Exercise instructions
Starting with the line that contains "Step 12: From" and stopping after the line that contains "kinase: dolk (117959859).", copy the entries below exactly. Include nothing else.

Listed entries
A KEGG organism pathway
Organism: Etheostoma cragini (Arkansas darter) (Eukaryotes > Animals > Fishes > other Teleostei)

[Reaction sequence 1]
Step 1: (GlcNAc)3 (Man)5 (Asn)1 => (GlcNAc)3 (Man)3 (Asn)1. G00013 + 2 H2O <=> G00014 + 2 alpha-D-Mannose (R05984, EC 3.2.1.114). Catalysed by alpha-mannosidase II: man2a2 (117949100), man2a1 (117959781).
Step 2: (GlcNAc)3 (Man)3 (Asn)1 => (GlcNAc)4 (Man)3 (Asn)1. UDP-N-acetyl-D-glucosamine + G00014 <=> UDP + G00015 (R05985, EC 2.4.1.143). Catalysed by alpha-1,6-mannosyl-glycoprotein beta-1,2-N-acetylglucosaminyltransferase: si:ch73-91k6.2 (117961267), mgat2 (117961951).
Step 3: (GlcNAc)4 (Man)3 (Asn)1 => (GlcNAc)5 (Man)3 (Asn)1. UDP-N-acetyl-D-glucosamine + G00015 <=> UDP + G00019 (R05986, EC 2.4.1.144). Catalysed by beta-1,4-mannosyl-glycoprotein beta-1,4-N-acetylglucosaminyltransferase: mgat3b (117952345).
Step 4: From the product of step 2: (GlcNAc)4 (Man)3 (Asn)1 => (GlcNAc)5 (Man)3 (Asn)1. UDP-N-acetyl-D-glucosamine + G00015 <=> UDP + G00020 (R05987, EC 2.4.1.145). Catalysed by alpha-1,3-mannosylglycoprotein beta-1,4-N-acetylglucosaminyltransferase A/B: mgat4b (117951624), zgc:154054 (117952288), mgat4a (117953360).
Step 5: (GlcNAc)5 (Man)3 (Asn)1 => (GlcNAc)6 (Man)3 (Asn)1. UDP-N-acetyl-D-glucosamine + G00020 <=> UDP + G00021 (R05991, EC 2.4.1.155). Catalysed by alpha-1,3(6)-mannosylglycoprotein beta-1,6-N-acetyl-glucosaminyltransferase: mgat5 (117939637); mannosyl alpha-1,6-glycoprotein beta-1,6-N-acetyl-glucosaminyltransferase, isozyme B: 117951692, mgat5b (117957512).
Step 6: (GlcNAc)6 (Man)3 (Asn)1 => (GlcNAc)7 (Man)3 (Asn)1. UDP-N-acetyl-D-glucosamine + G00021 <=> UDP + G00022 (R05992, EC 2.4.1.201). Catalysed by alpha-1,3-mannosylglycoprotein beta-1,4-N-acetylglucosaminyltransferase C: zgc:101663 (117947186), mgat4c (117949041).
Step 7: From the product of step 2: (GlcNAc)4 (Man)3 (Asn)1 => Core fucose. GDP-L-fucose + G00015 <=> GDP + Core fucose (R05988, EC 2.4.1.68). Catalysed by glycoprotein 6-alpha-L-fucosyltransferase: fut8b (117961903).
Step 8: Core fucose => (Gal)2 (GlcNAc)4 (LFuc)1 (Man)3 (Asn)1. 2 UDP-D-galactose + Core fucose <=> 2 UDP + G00017 (R05989, EC 2.4.1.38). Catalysed by beta-1,4-galactosyltransferase 1: 117938145, 117941477; beta-1,4-galactosyltransferase 2: b4galt2 (117954208); beta-1,4-galactosyltransferase 3: si:dkey-199f5.8 (117946023), b4galt3 (117948212).
Step 9: (Gal)2 (GlcNAc)4 (LFuc)1 (Man)3 (Asn)1 => DS 3. Reaction R05990. No gene of this genome is placed on this step.

[Reaction sequence 2]
Step 1: (Glc)3 (GlcNAc)2 (Man)9 (Asn)1 => (Glc)2 (GlcNAc)2 (Man)9 (Asn)1. H2O + G00009 <=> beta-D-Glucose + G00171 (R05979, EC 3.2.1.106). Catalysed by mannosyl-oligosaccharide glucosidase: mogs (117955271).
Step 2: (Glc)2 (GlcNAc)2 (Man)9 (Asn)1 => (Glc)1 (GlcNAc)2 (Man)9 (Asn)1. H2O + G00171 <=> D-Glucose + G00010 (R05980, EC 3.2.1.207). Catalysed by mannosyl-oligosaccharide alpha-1,3-glucosidase: ganab (117952010).
Step 3: (Glc)1 (GlcNAc)2 (Man)9 (Asn)1 => (GlcNAc)2 (Man)9 (Asn)1. H2O + G00010 <=> D-Glucose + G00011 (R05981, EC 3.2.1.207). Catalysed by mannosyl-oligosaccharide alpha-1,3-glucosidase: ganab.
Step 4: (GlcNAc)2 (Man)9 (Asn)1 => (GlcNAc)2 (Man)8 (Asn)1. H2O + G00011 <=> D-Mannose + G10694 (R06722, EC 3.2.1.209). Catalysed by endoplasmic reticulum Man9GlcNAc2 1,2-alpha-mannosidase: man1b1b (117944690), man1b1a (117959386).
Step 5: (GlcNAc)2 (Man)8 (Asn)1 => (GlcNAc)2 (Man)5 (Asn)1. G10694 + 3 H2O <=> G00012 + 3 D-Mannose (R12479, EC 3.2.1.113). Catalysed by mannosyl-oligosaccharide alpha-1,2-mannosidase: 117945762, man1a2 (117952581).

[Reaction sequence 3]
Step 1: Dolichyl phosphate => N-Acetyl-D-glucosaminyldiphosphodolichol. UDP-N-acetyl-alpha-D-glucosamine + Dolichyl phosphate <=> UMP + N-Acetyl-D-glucosaminyldiphosphodolichol (R05969, EC 2.7.8.15). Catalysed by UDP-N-acetylglucosamine--dolichyl-phosphate N-acetylglucosaminephosphotransferase: dpagt1 (117955991).
Step 2: N-Acetyl-D-glucosaminyldiphosphodolichol => N,N'-Chitobiosyldiphosphodolichol. UDP-N-acetyl-D-glucosamine + N-Acetyl-D-glucosaminyldiphosphodolichol <=> UDP + N,N'-Chitobiosyldiphosphodolichol (R05970, EC 2.4.1.141). Catalysed by beta-1,4-N-acetylglucosaminyltransferase: 117950993, zgc:92907 (117951678); beta-1,4-N-acetylglucosaminyltransferase: alg14 (117937738).
Step 3: N,N'-Chitobiosyldiphosphodolichol => (GlcNAc)2 (Man)1 (PP-Dol)1. GDP-D-mannose + N,N'-Chitobiosyldiphosphodolichol <=> GDP + G00003 (R05972, EC 2.4.1.142). Catalysed by beta-1,4-mannosyltransferase: alg1 (117957632).
Step 4: (GlcNAc)2 (Man)1 (PP-Dol)1 => (GlcNAc)2 (Man)2 (PP-Dol)1. GDP-D-mannose + G00003 <=> GDP + G00004 (R05973, EC 2.4.1.132). Catalysed by alpha-1,3/alpha-1,6-mannosyltransferase: alg2 (117946017).
Step 5: (GlcNAc)2 (Man)2 (PP-Dol)1 => (GlcNAc)2 (Man)3 (PP-Dol)1. GDP-D-mannose + G00004 <=> GDP + G00005 (R06238, EC 2.4.1.257). Catalysed by alpha-1,3/alpha-1,6-mannosyltransferase: alg2.
Step 6: (GlcNAc)2 (Man)3 (PP-Dol)1 => (GlcNAc)2 (Man)4 (PP-Dol)1. G00005 + GDP-D-mannose <=> G10526 + GDP (R06127, EC 2.4.1.131). Catalysed by alpha-1,2-mannosyltransferase: alg11 (117939424).
Step 7: (GlcNAc)2 (Man)4 (PP-Dol)1 => (GlcNAc)2 (Man)5 (PP-Dol)1. G10526 + GDP-D-mannose <=> G00006 + GDP (R06128, EC 2.4.1.131). Catalysed by alpha-1,2-mannosyltransferase: alg11.
Step 8: (GlcNAc)2 (Man)5 (PP-Dol)1 => (GlcNAc)2 (Man)6 (PP-Dol)1. Dolichyl phosphate D-mannose + G00006 <=> Dolichyl phosphate + G10595 (R06258, EC 2.4.1.258). Catalysed by alpha-1,3-mannosyltransferase: alg3 (117954044).
Step 9: (GlcNAc)2 (Man)6 (PP-Dol)1 => (GlcNAc)2 (Man)7 (PP-Dol)1. Dolichyl phosphate D-mannose + G10595 <=> Dolichyl phosphate + G10596 (R06259, EC 2.4.1.259). Catalysed by alpha-1,2-mannosyltransferase: alg9 (117955163).
Step 10: (GlcNAc)2 (Man)7 (PP-Dol)1 => (GlcNAc)2 (Man)8 (PP-Dol)1. Dolichyl phosphate D-mannose + G10596 <=> Dolichyl phosphate + G10597 (R06260, EC 2.4.1.260). Catalysed by alpha-1,6-mannosyltransferase: alg12 (117939015).
Step 11: (GlcNAc)2 (Man)8 (PP-Dol)1 => (GlcNAc)2 (Man)9 (PP-Dol)1. Dolichyl phosphate D-mannose + G10597 <=> Dolichyl phosphate + G00007 (R06261, EC 2.4.1.261). Catalysed by alpha-1,2-mannosyltransferase: alg9.
Step 12: From the substrate of step 1: Dolichyl phosphate => Dolichyl beta-D-glucosyl phosphate. UDP-glucose + Dolichyl phosphate <=> UDP + Dolichyl beta-D-glucosyl phosphate (R01005, EC 2.4.1.117). Catalysed by dolichyl-phosphate beta-glucosyltransferase: alg5 (117955436).
Step 13: Dolichyl beta-D-glucosyl phosphate + (GlcNAc)2 (Man)9 (PP-Dol)1 => (Glc)1 (GlcNAc)2 (Man)9 (PP-Dol)1. Dolichyl D-glucosyl phosphate + G00007 <=> Dolichyl phosphate + G10598 (R06262, EC 2.4.1.267). Catalysed by alpha-1,3-glucosyltransferase: alg6 (117950696).
Step 14: (Glc)1 (GlcNAc)2 (Man)9 (PP-Dol)1 => (Glc)2 (GlcNAc)2 (Man)9 (PP-Dol)1. Reaction R06263. No gene of this genome is placed on this step.
Step 15: (Glc)2 (GlcNAc)2 (Man)9 (PP-Dol)1 => (Glc)3 (GlcNAc)2 (Man)9 (PP-Dol)1. Dolichyl D-glucosyl phosphate + G10599 <=> Dolichyl phosphate + G00008 (R06264, EC 2.4.1.256). Catalysed by alpha-1,2-glucosyltransferase: alg10 (117938415).

[Further reactions]
* (Glc)3 (GlcNAc)2 (Man)9 (PP-Dol)1 + Protein asparagine => Dolichyl diphosphate + (Glc)3 (GlcNAc)2 (Man)9 (Asn)1. Protein asparagine + G00008 <=> Dolichyl diphosphate + G00009 (R05976, EC 2.4.99.18). Catalysed by dolichyl-diphosphooligosaccharide---protein glycosyltransferase subunit 4: ost4 (117961224); dolichyl-diphosphooligosaccharide---protein glycosyltransferase: stt3a (117955924), stt3b (117956283); dolichyl-diphosphooligosaccharide---protein glycosyltransferase subunit 1 (ribophorin I): rpn1 (117942742); dolichyl-diphosphooligosaccharide---protein glycosyltransferase subunit 2 (ribophorin II): rpn2 (117942806); dolichyl-diphosphooligosaccharide---protein glycosyltransferase subunit DAD1/OST2: dad1 (117954058); dolichyl-diphosphooligosaccharide---protein glycosyltransferase subunit DDOST/WBP1: ddost (117947544); dolichyl-diphosphooligosaccharide---protein glycosyltransferase subunit MAGT1/TUSC3: 117951378, tusc3 (117959854); oligosaccharyltransferase complex subunit OSTC: ostc (117934715); transmembrane protein 258: tmem258 (117949012); dolichyl-diphosphooligosaccharide--protein glycosyltransferase subunit KCP2: krtcap2 (117946749).
* Dolichol => Dolichyl phosphate. CTP + Dolichol <=> CDP + Dolichyl phosphate (R01018, EC 2.7.1.108). Catalysed by dolichol kinase: dolk (117959859).
* GDP-mannose + Dolichyl phosphate => Dolichyl phosphate D-mannose. GDP-mannose + Dolichyl phosphate <=> GDP + Dolichyl phosphate D-mannose (R01009, EC 2.4.1.83). Catalysed by dolichol-phosphate mannosyltransferase: dpm1 (117947403); dolichol phosphate-mannose biosynthesis regulatory protein: dpm2 (117958866); dolichol-phosphate mannosyltransferase subunit 3: dpm3 (117957122).
* (GlcNAc)2 (Man)5 (Asn)1 => (GlcNAc)3 (Man)5 (Asn)1. UDP-N-acetyl-D-glucosamine + G00012 <=> UDP + G00013 (R05983, EC 2.4.1.101). Catalysed by alpha-1,3-mannosyl-glycoprotein beta-1,2-N-acetylglucosaminyltransferase: mgat1a (117946553), mgat1b (117956584).
* Dolichyl diphosphate => Dolichyl phosphate. Dolichyl diphosphate + H2O <=> Dolichyl phosphate + Orthophosphate (R01004, EC 3.6.1.43). Catalysed by dolichyldiphosphatase: dolpp1 (117959876).
* Polyprenol => Dolichol. Dolichol + NADP+ <=> Polyprenol + NADPH + H+ (R12299, EC 1.3.1.94). Catalysed by 3-oxo-5-alpha-steroid 4-dehydrogenase 3 / polyprenol reductase: srd5a3 (117950168).
* ditrans,polycis-Polyprenal => Dolichal. Dolichal + NADP+ <=> ditrans,polycis-Polyprenal + NADPH + H+ (R13444, EC 1.3.1.94). Catalysed by 3-oxo-5-alpha-steroid 4-dehydrogenase 3 / polyprenol reductase: srd5a3.

[Interactions and regulation (reference wiring, genes placed by orthology)]
* man1b1b/man1b1a is linked to man1a2/117945762 [MAN1A_C] (relation type not given).
* man1a2/117945762 [MAN1A_C] is linked to mgat1a/mgat1b (relation type not given).

[Other genes on the map]
* st6gal2a (117953358): beta-galactoside alpha-2,6-sialyltransferase 2 [K00779; EC 2.4.3.1]

This pathway is N-Glycan biosynthesis - Etheostoma cragini (Arkansas darter).
KEGG pathway ecra00510
Class: Metabolism > Glycan biosynthesis and metabolism

N-glycans or asparagine-linked glycans are major constituents of glycoproteins in eukaryotes. N-glycans are covalently attached to asparagine with the consensus sequence of Asn-X-Ser/Thr by an N-glycosidic bond, GlcNAc b1- Asn. Biosynthesis of N-glycans begins on the cytoplasmic face of the ER membrane with the transferase reaction of UDP-GlcNAc and the lipid-like precursor P-Dol (dolichol phosphate) to generate GlcNAc a1- PP-Dol. After sequential addition of monosaccharides by ALG glycosyltransferases, the N-glycan precursor is attached by the OST (oligosaccharyltransferase) complex to the polypeptide chain that is being synthesized and translocated through the ER membrane. The protein-bound N-glycan precursor is subsequently trimmed, extended, and modified in the ER and Golgi by a complex series of reactions catalyzed by membrane-bound glycosidases and glycosyltransferases. N-glycans thus synthesized are classified into three types: high-mannose type, complex type, and hybrid type. Defects in N-glycan biosynthesis lead to a variety of human diseases known as congenital disorders of glycosylation.

[Modules complete in this genome]
* N-glycosylation by oligosaccharyltransferase (M00072)
* N-glycan precursor trimming (M00073)
* N-glycan biosynthesis, complex type (M00075)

Finished exercise
Step 12: From the substrate of step 1: Dolichyl phosphate => Dolichyl beta-D-glucosyl phosphate. UDP-glucose + Dolichyl phosphate <=> UDP + Dolichyl beta-D-glucosyl phosphate (R01005, EC 2.4.1.117). Catalysed by dolichyl-phosphate beta-glucosyltransferase: alg5 (117955436).
Step 13: Dolichyl beta-D-glucosyl phosphate + (GlcNAc)2 (Man)9 (PP-Dol)1 => (Glc)1 (GlcNAc)2 (Man)9 (PP-Dol)1. Dolichyl D-glucosyl phosphate + G00007 <=> Dolichyl phosphate + G10598 (R06262, EC 2.4.1.267). Catalysed by alpha-1,3-glucosyltransferase: alg6 (117950696).
Step 14: (Glc)1 (GlcNAc)2 (Man)9 (PP-Dol)1 => (Glc)2 (GlcNAc)2 (Man)9 (PP-Dol)1. Reaction R06263. No gene of this genome is placed on this step.
Step 15: (Glc)2 (GlcNAc)2 (Man)9 (PP-Dol)1 => (Glc)3 (GlcNAc)2 (Man)9 (PP-Dol)1. Dolichyl D-glucosyl phosphate + G10599 <=> Dolichyl phosphate + G00008 (R06264, EC 2.4.1.256). Catalysed by alpha-1,2-glucosyltransferase: alg10 (117938415).

[Further reactions]
* (Glc)3 (GlcNAc)2 (Man)9 (PP-Dol)1 + Protein asparagine => Dolichyl diphosphate + (Glc)3 (GlcNAc)2 (Man)9 (Asn)1. Protein asparagine + G00008 <=> Dolichyl diphosphate + G00009 (R05976, EC 2.4.99.18). Catalysed by dolichyl-diphosphooligosaccharide---protein glycosyltransferase subunit 4: ost4 (117961224); dolichyl-diphosphooligosaccharide---protein glycosyltransferase: stt3a (117955924), stt3b (117956283); dolichyl-diphosphooligosaccharide---protein glycosyltransferase subunit 1 (ribophorin I): rpn1 (117942742); dolichyl-diphosphooligosaccharide---protein glycosyltransferase subunit 2 (ribophorin II): rpn2 (117942806); dolichyl-diphosphooligosaccharide---protein glycosyltransferase subunit DAD1/OST2: dad1 (117954058); dolichyl-diphosphooligosaccharide---protein glycosyltransferase subunit DDOST/WBP1: ddost (117947544); dolichyl-diphosphooligosaccharide---protein glycosyltransferase subunit MAGT1/TUSC3: 117951378, tusc3 (117959854); oligosaccharyltransferase complex subunit OSTC: ostc (117934715); transmembrane protein 258: tmem258 (117949012); dolichyl-diphosphooligosaccharide--protein glycosyltransferase subunit KCP2: krtcap2 (117946749).
* Dolichol => Dolichyl phosphate. CTP + Dolichol <=> CDP + Dolichyl phosphate (R01018, EC 2.7.1.108). Catalysed by dolichol kinase: dolk (117959859).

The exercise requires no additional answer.